An earlier version of this story misstated the number of people with Type 1 diabetes. Almost 11% of Missourians have diabetes, according to the 2021 Missouri Diabetes Report to the General Assembly. Type 1 diabetes is less common than Type 2. About 5%-10% of people with diabetes have Type 1, according to the CDC.
Diabetes is a chronic illness that involves extensive medical attention and patient self-management to prevent potential complications.
Almost 11% of Missourians have diabetes, according to the 2021 Missouri Diabetes Report to the General Assembly.
Type 1 diabetes is less common than Type 2. About 5%-10% of people with diabetes have Type 1, according to the CDC.
Treatments are an issue for patients who have Type 1 diabetes. Immunosuppressant drugs are the only way right now, and they are harmful to the body rather than helpful.
In May 2022, it was announced that two MU medical researchers, Haval Shirwan and Esma Yolcu, professors of child health and molecular microbiology and immunology in the MU School of Medicine, worked collaboratively with Georgia Tech and Harvard to develop a new diabetes treatment.

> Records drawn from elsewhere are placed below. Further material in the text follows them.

One subsystem of Path2Models BMID000000141823, a genome-scale metabolic model of Uncinocarpus reesii (strain UAMH 1704): 9 reactions and 9 genes.
The model assigns no subsystems; reactions are grouped by the KEGG pathway of their KEGG reaction. Arrows are two-way because the pipeline did not curate directions.

1. Hydrogen selenide:NADP+ oxidoreductase, EC 1.8.1.2, 1.8.1.9
   2 H(+) + 3 H2O + 3 NADP(+) + hydrogen selenide <=> 5 H(+) + selenous acid + 3 NADPH  (intracellular)
   Genes: UREG_00630

2. Selenomethionine methanethiol-lyase (deaminating), EC 4.4.1.1, 4.4.1.11
   NH4(+) + 2-oxobutanoate + methylselenol <=> L-selenomethionine + H2O  (intracellular)
   Genes: UREG_01504

3. Selenomethionine:tRNAMet ligase (AMP-forming), EC 6.1.1.10
   diphosphate(3-) + AMP + Sem-tRNA(Met) <=> L-selenomethionine + ATP + tRNA(Met)  (intracellular)
   Genes: UREG_04738 or UREG_05728

4. 5-methyltetrahydropteroyltri-L-glutamate:L-selenohomocysteine Se-methyltransferase, EC 2.1.1.13, 2.1.1.14
   5 H(+) + L-selenomethionine + tetrahydropteroyltri-L-glutamate(4-) <=> 5 H(+) + selenohomocysteine + 5-methyltetrahydropteroyltri-L-glutamate(4-)  (intracellular)
   Genes: UREG_01910

5. Selenocystathionine L-homocysteine-lyase (deaminating), EC 4.4.1.8
   2 H(+) + NH4(+) + pyruvate + selenohomocysteine <=> 2 H(+) + L-selenocystathionine + H2O  (intracellular)
   Genes: UREG_02666

6. O-phosphorylhomoserine:selenocysteine Se-(3-amino-3-carboxypropyl)transferase, EC 2.5.1.-, 2.5.1.48
   H(+) + O-phosphonato-L-homoserine(2-) + L-selenocysteine zwitterion <=> H(+) + L-selenocystathionine + phosphate  (intracellular)
   Genes: UREG_02299 or UREG_06985

7. O4-succinyl-L-homoserine:L-selenocysteine Se-(3-amino-3-carboxypropyl)transferase, EC 2.5.1.48
   H(+) + L-selenocystathionine + succinate(2-) <=> L-selenocysteine zwitterion + O-succinyl-L-homoserinate(1-)  (intracellular)
   Genes: UREG_02299 or UREG_06985

8. ATP:selenate adenylyltransferase, EC 2.7.7.4
   2 H(+) + selenic acid + ATP <=> 2 H(+) + diphosphate(3-) + adenosine 5'-phosphoselenate  (intracellular)
   Genes: UREG_00498

9. methaneselenol:NADP+ oxidoreductase, EC 1.8.1.9
   2 H2O + 2 NADP(+) + methylselenol <=> 2 H(+) + Methylselenic acid + 2 NADPH  (intracellular)
   Genes: UREG_00630

Subsystem: Selenocompound metabolism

The collective group of researchers has received grants from several foundations, including the Juvenile Diabetes Research Foundation.
Despite 20-plus years of research with the hope of developing a more effective and immune-protective treatment solution, Shirwan and Yolcu said they feel inspired that their discovery will lead to exceptional change among those with Type 1 diabetes.
The approach includes transplanting pancreas cells from a donor that produces insulin, also known as pancreatic islets. The mechanism in which this occurs is called apoptosis, which happens when the protein destroys the “rogue” immune cells from formulating diabetes.
In a spring press release for the publication of their work, Yolcu said, “This technology enabled the production of a novel form of FasL and its presentation on transplanted pancreatic islets cells or microgels to prevent being rejected by rogue cells.
“Following insulin-producing pancreatic islet cell transplantation, rogue cells move to the graft for destruction but are eliminated by FasL.”
An interview with Shirwan and Yolcu emphasized the advantage of this new technology and the opportunity for those with the disease to forgo consuming immunosuppressive drugs.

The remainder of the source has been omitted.